FAITS


Une banque consent à deux époux trois prêts immobiliers destinés à l’acquisition d’un bien aux fins de location.
Les emprunteurs soutiennent que la banque a manqué à ses obligations de mise en garde ce que confirme l’arrêt de la cour d’appel de Bourges en date du 9 janvier 2020 contre lequel la banque se pourvoit en cassation.
La cour avait estimé que la banque aurait dû être alertée par des anomalies apparentes dans les documents remis qui faisaient apparaître une anomalie au regard du démarrage de l’opération et de l’incertitude affectant nécessairement une activité débutante.

POSITION DE LA COUR DE CASSATION


« Après avoir estimé que les revenus escomptés de l'opération financée présentaient une anomalie manifeste et ne pouvaient dès lors être pris en considération pour apprécier la capacité financière des emprunteurs, la cour d'appel, qui n'était pas tenue de suivre les parties dans le détail de leur argumentation ni de s'expliquer sur les pièces qu'elle décidait d'écarter, a constaté qu'il existait un risque d'endettement excessif au jour de la souscription de chacun des prêts litigieux.
Abstraction faite du motif surabondant critiqué par la dernière branche, elle a ainsi légalement sa décision.»

MISE EN PERSPECTIVE DE LA DECISION


Il appartient donc à la banque, sur la base des documents qui lui sont remis, de vérifier leur fiabilité.
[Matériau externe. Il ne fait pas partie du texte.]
# Sulfur cycle - Anaeromyxobacter sp. K
KEGG pathway ank01320
Organism: Anaeromyxobacter sp. K (Prokaryotes > Bacteria > Myxococcota > Anaeromyxobacter)
Only part of this genome's gene assignments is listed here.
Class: Pathway map

Assimilatory sulfate reduction, sulfate => H2S (module M00176, complete in this genome):
Step 1: Sulfate => Adenylyl sulfate. ATP + Sulfate <=> Diphosphate + Adenylyl sulfate (R00529, EC 2.7.7.4). Catalysed by sulfate adenylyltransferase subunit 2: AnaeK_2112.
Step 2: Adenylyl sulfate => 3'-Phosphoadenylyl sulfate. ATP + Adenylyl sulfate <=> ADP + 3'-Phosphoadenylyl sulfate (R00509, EC 2.7.1.25). Catalysed by adenylylsulfate kinase: AnaeK_2326.
Step 3: 3'-Phosphoadenylyl sulfate => Sulfite. Thioredoxin + 3'-Phosphoadenylyl sulfate <=> Thioredoxin disulfide + Sulfite + Adenosine 3',5'-bisphosphate (R02021, EC 1.8.4.8). Catalysed by phosphoadenosine phosphosulfate reductase: AnaeK_2110.
Step 4: Sulfite => Hydrogen sulfide. Reaction R00858 or R00859. No gene of this genome is placed on this step.

Further reactions:
* Thiosulfate => Sulfate. Thiosulfate + 5 H2O + 8 Ferricytochrome c <=> 2 Sulfate + 8 Ferrocytochrome c + 10 H+ (R10151). Catalysed by L-cysteine S-thiosulfotransferase: AnaeK_1594; sulfane dehydrogenase subunit SoxC: AnaeK_1589.
* Hydrogen sulfide => L-Cysteine. O-Acetyl-L-serine + Hydrogen sulfide <=> L-Cysteine + Acetate (R00897, EC 2.5.1.47). Catalysed by cysteine synthase: AnaeK_2581, AnaeK_2759.

Modules complete in this genome:
* Cysteine biosynthesis, serine => cysteine (M00021)
* Assimilatory sulfate reduction, sulfate => H2S (M00176)
* Sulfur oxidation, SOX system, thiosulfate => sulfate (M00595)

C’est ce que nous dit la cour régulatrice. Rien de surprenant ni de choquant.
Quand la banque n’a pas de raison de nourrir quelque suspicion que ce soit elle n’est pas en faute: Cassation commerciale 23 septembre 2014 – 13-20874 (arrêt regroupant trois pourvois).
C’est bien le concept d’anomalies apparentes qui fait débat et qui est du pouvoir souverain des juges du fond. En son absence la banque n’a pas à s’immiscer dans les affaires de son client et pousser plus avant ses investigations: Cassation civile 1. 17 décembre 2009 – 08-12783 – 25 février 2010 – 08-70072 –
Il appartient au demandeur à l’action en responsabilité de prouver la disproportion de son engagement par rapport au financement: Cassation commerciale 13 mai 2014 – 13-13843 – Civile 1 4 juin 2014 – 13-10975 –
Le crédit doit être excessif donc fautif et l’emprunteur qui honore ses échéances durant trois années fait bien la preuve que le crédit n’est pas excessif. Le temps du remboursement est donc salvateur pour la banque: Cassation commerciale 16 septembre 2014 – 13-20093 –
La banque doit se placer au moment de l’octroi du crédit mais aussi prendre en compte la situation prévisible de l’emprunteur: Cassation commerciale 1 juillet 2020 – 18-21739 –
Rappelons à cet égard la jurisprudence de la chambre commerciale en ce qui concerne les prêts relais pour le moins favorable aux banques: Cassation commerciale 1 Juillet 2020 – 18-19139 – Cette jurisprudence nous en rappelle une autre qui concerne le prêt in fine que la cour de cassation qualifié «d’opération classique» Cassation commerciale 16 juin 2009 – 08-11618 – 13 avril 2010 – 08-21334 –
La présente décision est donc à conserver juste pour actualiser les références.

Loïc Belleil, directeur de la recherche juridique de Case Law Analytics.